Section 53A on the other hand is a strict liability offence (which applies world-wide).  Payment for sexual services is not per se illegal; however, the operation of s.53A means that a person (A) is guilty of an offence if he:

  • makes or promises a payment for the sexual services of a prostitute (person B)
  • where person C has engaged in exploitative conduct of a kind likely to induce or encourage B to provide the sexual services for which A has made or promised payment, and C engaged in that conduct for or in the expectation of gain for C or another person (apart from A or B) – in other words where person C has exploited B.
Mr AB was assessed as lacking capacity to manage his property and affairs. It is likely therefore that the care worker taking him to visit the sex worker would be the person making the payment to the sex worker. The first part of the offence is therefore likely to be made out (although this is not made explicit in the judgment).

As to whether the offence is completed will depend on whether the sex worker had been exploited.
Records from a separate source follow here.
Organism: Homo sapiens

Steps:

Step 1: Ac-PTGS2 dimer oxidises EPA to 18(R)-HpEPE or 18(S)-HpEPE
Inputs: EPA + O2
Outputs: 18(S)-HpEPE, 18(R)-HpEPE
Takes place in: cytosol
Enzyme or catalyst: Ac-PTGS2 dimer [endoplasmic reticulum membrane], oxidoreductase activity, acting on single donors with incorporation of molecular oxygen, incorporation of two atoms of oxygen (EC 1.13.11)
Normally, cyclooxygenases (COX) carry out stereospecific oxygenation of arachidonic acid to generate prostaglandins. When treated with aspirin (acetylsalicylic acid, ASA), dimeric cyclooxygenase 2 (COX2, PTGS2 dimer) can be acetylated. ASA covalently modifies PTGS2 by acetylating a serine residue at position 530 within the cyclooxygenase active site (Lucido et al. 2016). Acetylated PTGS2 dimer (Ac-PTGS2 dimer) changes the oxygenation stereospecificity towards its substrates, perhaps by steric shielding effects (Tosco 2013), producing a shift in lipid mediator production. Ac-PTGS2 dimer expressed in neutrophils can be acetylated by ASA, which now switches to mediate biosynthesis of precursors of endogenous antiinflammatory mediators. Ac-PTGS2 dimer is able to incorporate molecular oxygen into eicosapentaenoic acid (EPA) to form the stereoisomers 18(S)- and 18(R)-hydroperoxy-eicosapentaenoic acid (18(S)- and 18(R)-HpEPE respectively) (Serhan et al. 2000, Oh et al. 2011).
Where:
  EPA = all-cis-5,8,11,14,17-icosapentaenoate
  18(S)-HpEPE, 18(R)-HpEPE = any of 18(S)-HpEPE, 18(R)-HpEPE
  18(S)-HpEPE = (18S)-hydroperoxyicosapentaenoic acid
  18(R)-HpEPE = (5Z,8Z,11Z,14Z,16E,18R)-18-hydroperoxyicosapentaenoic acid
  Ac-PTGS2 dimer = complex of Ac-PTGS2, heme b, PTGS2
  Ac-PTGS2: with O-acetyl-L-serine at 516
References, PMID: 23786234, 21206090, 11034610, 26859324
Follows, from another pathway: ASA- acetylates PTGS2
Leads on, in another pathway, to: GPX4-2 reduces 18(S)-HpEPE to 18(S)-HEPE; GPX4-2 reduces 18(R)-HpEPE to 18(R)-HEPE

Members (sub-pathways included) (6): ALOX15, ALOX5, GPX4, HPGD, LTA4H, PTGS2

Pathway: Biosynthesis of EPA-derived SPMs
Reactome R-HSA-9018679; GO: long-chain fatty acid biosynthetic process (GO:0042759)

Part of: Biosynthesis of specialized proresolving mediators (SPMs)
Child pathways:
- Biosynthesis of E-series 18(R)-resolvins
- Biosynthesis of E-series 18(S)-resolvins

Eicosapentaenoic acid (EPA), a major ω-3 polyunsaturated fatty acid (PUFA) found in fish oil is the source of E-series resolvins (RvEs), one of the specialized proresolving mediators (SPMs) that show potent anti-inflammatory and pro-resolving actions (Molfino et al. 2017). The biosynthesis of RvEs occurs mainly during the process of inflammation when endothelial cells interact with leukocytes. EPA, circulating in plasma or released/mobilised from damaged cellular membranes on injury or infection, moves with edema into the tissue sites of acute inflammation where it is converted to exudate RvEs to interact with local immune cells (Kasuga et al. 2008). The initial transformation of EPA by aspirin-acetylated cyclooxygenase 2- and/or cytochrome P450-mediated catalysis can produce stereospecific resolvins (18(R)- or 18(S)-RvEs). Combinations of oxidation, reduction and hydrolysis reactions determine the type of resolvin formed (RvE1, RvE2 or RvE3) (Serhan et al. 2000, 2002, Serhan & Petasis 2011, Maehre et al. 2015).
References, PMID: 26393581, 11034610, 28694914, 12391014, 21766791, 19050288
MIR133B: innate immunity interactions
Curated in InnateDB. Organism: Homo sapiens.

APEX1 interacts with MIR133B (physical association; MIR133B dna). chromatin immunoprecipitation assay, epithelial cell, prostate cancer cell line, PMID 25728837
KDM1A interacts with MIR133B (physical association; MIR133B dna). chromatin immunoprecipitation assay, epithelial cell, prostate cancer cell line, PMID 25728837
OGG1 interacts with MIR133B (physical association; MIR133B dna). chromatin immunoprecipitation assay, epithelial cell, prostate cancer cell line, PMID 25728837
POLR2A interacts with MIR133B (physical association; MIR133B dna). chromatin immunoprecipitation assay, epithelial cell, prostate cancer cell line, PMID 25728837
TOP2A interacts with MIR133B (physical association; MIR133B dna). chromatin immunoprecipitation assay, epithelial cell, prostate cancer cell line, PMID 25728837
Hepatitis C virus (HCV) is a major cause of chronic liver disease. The HCV employ several strategies to perturb host cell immunity. After invasion, HCV RNA genome functions directly as an mRNA in the cytoplasm of the host cell and forms membrane-associated replication complexes along with non-structural proteins. Viral RNA can trigger the RIG-I pathway and interferon production during this process. Translated HCV protein products regulate immune response to inhibit the action of interferon. HCV core and NS5A proteins appear to be the most important molecules with regulatory functions that modulate transcription, cellular proliferation, and apoptosis.

Interactions and regulation:
Hepatitis C virus envelope glycoprotein E2 binds SCARB1, the complex of CD81 + CLDN and OCLN.
NS5A inhibits OAS.
2-5A activates OAS and RNASEL.
RIGI activates MAVS.
MAVS indirectly activates IKBKA/IKBKB/IKBKG.
MAVS binds TRAF3.
TRAF3 indirectly activates the complex of TBK1 + IKBKE.
The complex of TBK1 + IKBKE activates IRF3/IRF7 by phosphorylation.
IRF3/IRF7 induces expression of IFNA/IFNB, IFNG, TNF and CXCL10.
IKBKA/IKBKB/IKBKG phosphorylates NFKBIA.
NS3/NS4A inhibits MAVS and TRIF.
TRIF activates TRAF3 and the complex of TRAF6 + RIPK1.
NS3 inhibits IRF3/IRF7.
NFKB1/RELA dissociates from NFKBIA.
NFKB1/RELA induces expression of TNF and CXCL10.
Hepatitis C virus envelope glycoprotein E2 inhibits EIF2AK1 group (EIF2AK1, EIF2AK2, EIF2AK3, EIF2AK4).
EIF2AK1 group activates IFIT1 and EIF2S1.
EIF2AK1 group activates IKBKA/IKBKB/IKBKG by phosphorylation.
IFIT1 inhibits EIF3E.
NS5A inhibits EIF2AK1 group.
TLR3 activates TRIF.
IFNA/IFNB activates the complex of IFNAR1 + IFNAR2.
The complex of IFNAR1 + IFNAR2 binds JAK1/TYK2.
JAK1/TYK2 activates STAT1/STAT2 by phosphorylation.
STAT1/STAT2 binds IRF9.
IRF9 induces expression of OAS, EIF2AK1 group, IFIT1, IRF7, MX and RSAD2.
Core activates STAT3.
Core indirectly activates EIF2AK1 group.
SOCS3 inhibits STAT1/STAT2.
Core inhibits STAT1/STAT2.
Core activates MAP2K1/MAP2K2.
Core inhibits YWHAB_Q_Z/YWHAE/YWHAG_H.
YWHAB_Q_Z/YWHAE/YWHAG_H inhibits BRAF/RAF1/ARAF.
BRAF/RAF1/ARAF activates MAP2K1/MAP2K2.
MAP2K1/MAP2K2 activates ERK by phosphorylation.
EGF activates EGFR.
EGFR binds GRB2.
GRB2 binds SOS.
SOS activates HRAS/KRAS/NRAS.
HRAS/KRAS/NRAS activates BRAF/RAF1/ARAF.
NS5A activates PIK3R1_2_3/PIK3CA_B_D.
NS5A inhibits GRB2, TP53, TRADD and TRAF2.
PIK3R1_2_3/PIK3CA_B_D activates Phosphatidylinositol-3,4,5-trisphosphate.
Phosphatidylinositol-3,4,5-trisphosphate activates AKT by phosphorylation.
AKT inhibits GSK3B, BAD and CDKN1A by phosphorylation.
GSK3B inhibits CTNNB1.
TRADD activates TRAF2 and FADD.
TRAF2 indirectly activates IKBKA/IKBKB/IKBKG.
IKBKA/IKBKB/IKBKG activates NFKBIA.
FADD activates CASP8.
CASP8 activates BID and CASP3.
BID activates BAX and BAK.
BAK activates CYC.
CYC activates CASP9.
CASP9 activates CASP3.
BAX activates CYC.
TP53 induces expression of CDKN1A.
CDKN1A inhibits CDK2/CDK4/CDK6.
CDK2/CDK4/CDK6 activates RB1.
RB1 dissociates from transcription factor E2F1/transcription factor E2F2/transcription factor E2F3.
PPP2R1/PPP2R2/PPP2C indirectly inhibits STAT1/STAT2.
PIAS1 inhibits STAT1/STAT2.
Core inhibits CDKN1A.
TNF activates TNFRSF1A.
TNFRSF1A binds TRADD.
Core indirectly activates NFKB1/RELA.
Core indirectly inhibits TP53.
NS3 inhibits TP53.
Core activates the complex of RXRA + NR1C1.
Core binds PSME3.
PSME3 activates the complex of RXRA + NR1H3.
The complex of RXRA + NR1H3 induces expression of CCND1, CDK4 and MYC.
The complex of RXRA + NR1C1 induces expression of CCND1, CDK4 and MYC.
TNFSF6 activates TNFRSF6.
TNFRSF6 activates FADD.
Core indirectly activates TNFRSF6 and CFLAR.
CFLAR inhibits CASP8.
NS3 activates CASP8.
APAF1 binds CASP9.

Thus, unless the care agency or local authority were able to investigate whether the sex worker they were engaging for Mr AB had been exploited by a third person, there remains a real risk that an offence would be being committed pursuant to section 53A. The judge may well therefore have been right to conclude that offences pursuant to section 53A would be committed on the facts of this case.

Whilst one can understand why Keehan J took the approach that he did, especially given the potential implications for the care workers, it is perhaps just worth remembering that:

  • It may be morally wrong, but it is not illegal (outside the scope of s.53A) to pay for sex. As has been said in another context, the onset (or here, the fact of) mental incapacity "is not an opportunity for moral correction" (Re Peter Jones [2014] EWCOP 59);
  • It is not immediately obvious how one filters questions of public policy through the best interests framework. Parker J, it should be noted, decided that she had to have recourse to the inherent jurisdiction in XCC v AA to discharge a pure public policy function arising out of P's circumstances (in that case, to grant a declaration of 'non-recognition' in relation to a marriage contracted overseas where P lacked capacity to enter into it).
[1] Nicola having been involved in the case, she has not contributed to this report.